More nods, more smiles, more bullshit. It was the same in every village. The patrol moved on.
"Hey, look," Burrows said. "That dog's following us."
"Happens when bitch gets knocked up," Ortega said.
Laughter rippled up the column, relieving the tension.
Luke looked back. Sure enough, the dog had fallen in behind the last man like a member of the patrol.
She was still with them when they made camp that night on a plateau of hard-packed gravel. They could have sheltered in the last town. But despite Luke's mission to improve community relations, he didn't trust their hosts not to report them to the Taliban while they slept.
As the temperatures plummeted, the dog crept closer, drawn by the need for warmth or food or simple companionship. Luke could sympathize. He tore open another MRE and set it on the rocky ground.
"Why do you feed it?" Habib asked.
"Staff Sergeant's our den mother. He takes care of everybody," Burrows said.
He couldn't take care of everybody. But by tagging along, the dog had made herself one of them. Theirs.
After ten years at war, Luke wasn't fighting for freedom and democracy. He was in this for the guys next to him, to keep them safe, to bring them home alive.
The mutt licked the wrapper, her thin tail stirring cautiously.
Out here, it was the little things that mattered. Making the world safe from global terrorism sounded good, but these days Luke measured victory one step, one sunrise, and now one dog at a time.
"You ever have a pet growing up?" he asked Habib.
The Afghan smiled wryly. "We can barely feed our families. We do not think of animals as you do."
The dog sighed and settled her head on her paws, fixing her dark, mascara-ringed eyes on Luke. Like a hooker who'd been knocked around and still hoped this time would be different. Better. Help me. Save me. Love me.
He looked away.
"Think she'll make it back to camp with us?" Ortega asked, seeking reassurance.
Luke didn't know. He didn't know if any of them would make it. The weight of responsibility pressed on his shoulders.
No Marine left behind.
Or dog, either.
"Sure," he said. "As long as we keep feeding her."
"She's eating for two now," Hill said.
"More like seven," Burrows said.
"How many puppies you think she's got in there?"

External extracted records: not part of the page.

Paper: PMC10960023
Source: Rummagene, which extracts columns of genes from supplementary tables. Genes are given as human symbols even where the study used another organism, and not in the table's order.

Column: 41467_2024_46454_MOESM1_ESM.pdf-4-Target
Genes (7): GAPDH TUBA1C TUBB4B TUBB3 TUBA1B TUBB TUBA1A

Column: 41467_2024_46454_MOESM6_ESM.xlsx-Figure_1d-Unnamed_2
Genes (99): TUBE1 SMC6 HYLS1 ORC3 CENPO PPP1R35 WRAP73 TUBD1 CPAP TFB1M ATR NR2C2AP GLMN TBC1D31 ACTR6 TMA16 ANKRD49 DNAJC2 WDR55 NGDN CEP120 CEP57 GTF2H3 ALG8 ELP2 CEP152 HAUS2 AASDHPPT TRMT10A HSF2 RTCB RPF2 SHLD2 POLR1G CEP44 DKC1 CARNMT1 CEP295 STT3A CEP63 MAK16 PIK3C3 TUFM ASH2L UTP6 PGGT1B ORC5 ZNHIT3 RARS1 CEP350 C18orf21 TRMT6 GGPS1 CCDC77 CEP135 RAD50 PPAN CENPU DCPS PUS3 RRP1 WDR12 TPRKB METTL14 C2CD3 ALG6 MCPH1 AIFM1 ATXN10 SASS6 RTTN GET1 SAFB CENPQ MRPS33 RTRAF MRE11 POC1A LIG4 RPS6KB2 ZW10 POLR1B RMI1 ZWINT TIMM9 TEDC1 TAF2 PINX1 CIP2A DDX1 ADAT3 ZWILCH UTP14A METAP1 SPICE1 TRMT61A NELFCD VEZT CCP110
Gene lists read by software from the paper's tables and supplementary files (Rummagene). Names were converted to human gene symbols, whatever the organism studied; row order is not kept.

Genes (9): ACO1, IDH1, MGST2, NAMPT, NNMT, PGD, PYGB, SCD, TPI1
Column: v1.xml-Table_2-Related_Metabolic_Pathways

Paper: PMC5920713
Column: 13059_2025_3889_MOESM2_ESM.xlsx-Table_S14-Unnamed_3
Genes (415): COQ2, FCGR2A, TRAM1, SEPTIN2, TXNL1, ANKRD10, ZEB2, CCND3, NFKBID, ADPGK, EPB41L2, SPPL2A, GK, CASP1, FLOT1, ENTPD1, MFNG, MPV17, JMJD1C, RTF2, BRMS1, KLF6, GLA, DDX3X, VTA1, WSB1, PPP1R7, SMIM29, TPRKB, GNAS, GPR108, EIF6, RASSF4, ADRM1, MTCH1, RSRC2, PLSCR1, PSMA1, SRSF11, RBM39, SRSF3, VPS29, ZNF207, PICALM, USP53, PNISR, IRF9, PTP4A2, ZNF655, COMMD4, PSMF1, OTULINL, ADAM28, SRSF10, PTGS1, CD58, CLEC7A, FCAR, TM6SF1, FUS, PYCARD, TFG, LST1, EIF4G2, EIF2S2, ABI1, NFYC, HNRNPD, DDX39A, TBXAS1, LTA4H, MTSS1, NPM1, RAN, ST6GAL1, NFE2L2, SDHC, MIF4GD, SLC38A2, ERCC1, INPP5D, BECN1, ADGRG1, DAP3, SNX6, GOLGA7, TRAPPC3, PHC3, TYROBP, MTCH2, COPS3, CAP1, SLC1A3, PSMD13, GOLGB1, LIMS1, ANKRD12, CREM, TMEM176A, SEC13, HNRNPH1, AP1G2, EIF4B, ARL6IP4, MCL1, DRAM2, UBE2F, EPC1, BTF3L4, LILRA2, NR4A3, NEMF, FXR1, DNAJC4, AP3S1, ATP5MF, ATRAID, SPP1, FGR, SH3TC1, SRSF7, VKORC1, AZI2, CELF2, CFLAR, NPL, VSIG4, LILRB1, OSGEP, PHIP, ARAP1, RWDD1, DNMT1, NCOR1, CCT5, GPS1, EWSR1, LUC7L3, PLEKHB2, EIF5, TMEM9B, RSU1, USP15, PILRA, ABL2, CMTM7, MGST2, SP100, MTMR14, HNRNPC, UFC1, FAM32A, HSPA9, PTPN2, HSD17B4, CPM, PRRC2C, ABHD12, NOSIP, ACAA1, PTPMT1, MYD88, SDCCAG8, WIPI1, PABPC4, SLC25A19, GUSB, NT5C, LEPROTL1, CD55, HLA-DMA, CARD16, GABARAPL1, ELF1, HNRNPK, CANX, DDIT3, SRSF2, CTSL, SERBP1, AK6, USP16, MFF, CBX3, AKR1A1, RAB6A, CLK1, CD33, ILK, ATG7, CIITA, SCIMP, ALDOA, SIRPA, FRMD4A, ATP2B1, SLC25A39, REX1BD, CD47, RPS24, STAT3, NELFE, ACADVL, BNIP2, IFI44, HNRNPR, PCMT1, CCNH, TPD52L2, SPTLC2, DUSP6, NOP56, CHMP2A, SERPINF1, RBM8A, CSNK1A1, HPS1, NUMB, HNRNPF, CDC42SE1, GPNMB, NLRP3, AP2M1, SRSF5, HNRNPDL, SDCBP, PCBP2, SMIM7, HM13, RALY, SSBP1, ILF3, WARS1, IVNS1ABP, LAIR1, VPS28, CDK4, CDK5RAP3, PSMB8, MS4A7, DOCK10, RAB34, MED4, HNRNPM, ZFAND5, CIAO2A, MPZL1, PLAUR, CD163, MILR1, ARL5A, USP4, CD84, ERP29, OS9, EMC4, IST1, MIS18BP1, SGK1, DENND3, ALG13, USP3, CAMTA1, LILRB3, LILRB4, MEF2C, IFI6, TAOK3, HNRNPA2B1, P4HA1, COPS5, ITGB1BP1, CYRIB, DAGLB, NASP, DBNL, NUBP1, TREM1, WASHC3, SLC7A7, CPNE1, FIBP, ARID5A, YIF1B, AHSA1, PARL, SNRPN, LAMTOR5, CHCHD7, RBMX, SAT2, C1orf162, SUPT4H1, ARHGAP9, NRP1, MTDH, SUGT1, RNH1, NAA20, PPIG, CIRBP, BCAS2, AP1B1, ADAP2, SNRPB2, NEU1, BCL6, SLC11A1, KMT2E, MAN2C1, ELL2, AK2, TMEM70, BUB3, AUP1, CD164, APLP2, PRMT2, ADIPOR1, SIGLEC9, RSF1, ENY2, CNBP, SLC35F6, BAZ2B, STX11, SFPQ, CAPG, IFRD1, GLMP, EXOSC8, SURF4, COMMD3, EIF3I, PLK3, FYB1, GYPC, PFDN5, AKAP13, MLX, PHF11, RBPJ, EIF4A2, RNF181, AGTRAP, GIT2, LAT2, PRPF38B, RAP1B, MRPL21, PSMA3, OSM, STING1, PDPN, SERPINA1, BACC1, LY96, KTN1, SIGLEC10, RBM4, RGS10, CHURC1, OLR1, LTAP1, CNIH1, APEX1, CCNDBP1, CCNL1, CKLF, AMPD2, ATP5F1B, AKAP9, STRAP, N4BP2L2, PRPF40A, RPL22L1, THEMIS2, PDCD6, UQCRH, TCIRG1, UBA7, CD300A, TMEM14B, P2RX4, PPHLN1, RIOK3, EIF4H, YWHAB, ELOC, INSIG1, RIPK2, TNFRSF14, PTPRC, HCK, TMEM230, SAFB2, VDAC2, SARAF, TCF25, IDI1, BCKDK, EEF1D, SLC35B1, UBAC2, MKNK1, UBE2L3, PTGER4, RNF13, NAGK, TMEM208, HNRNPH3, HMGN3, GUK1, BRD2, BIN1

Luke listened to their good-natured speculation, his shoulders gradually relaxing. By the time they reached the forward outpost two days later, the mutt was taking point with Luke at the head of the column, barking to warn of the approach of other dogs or people, and Ortega was making book on the size of her litter.
No way was Luke enforcing the ban on pets on base. His men were denied enough of the comforts of home. No beer, no porn, no barbecue. Only a hard-ass would deny them a dog.
Luke had more important things to worry about.
His report made, he sat on his bunk, turning over the thin stack of MotoMail that had accumulated while he was on patrol. Three letters in five days.
The fine hair stirred on the back of his neck.
He got mail, of course. His mom, trained by twenty years as a Marine wife, sent plenty of care packages, tucking in notes with the eye drops and baby wipes, hard candy and homemade cookies. His dad always had a word during Luke's infrequent phone calls home. Stay safe. Shoot straight. But Dad wasn't much for writing, never had been, even when he'd been the one on deployment.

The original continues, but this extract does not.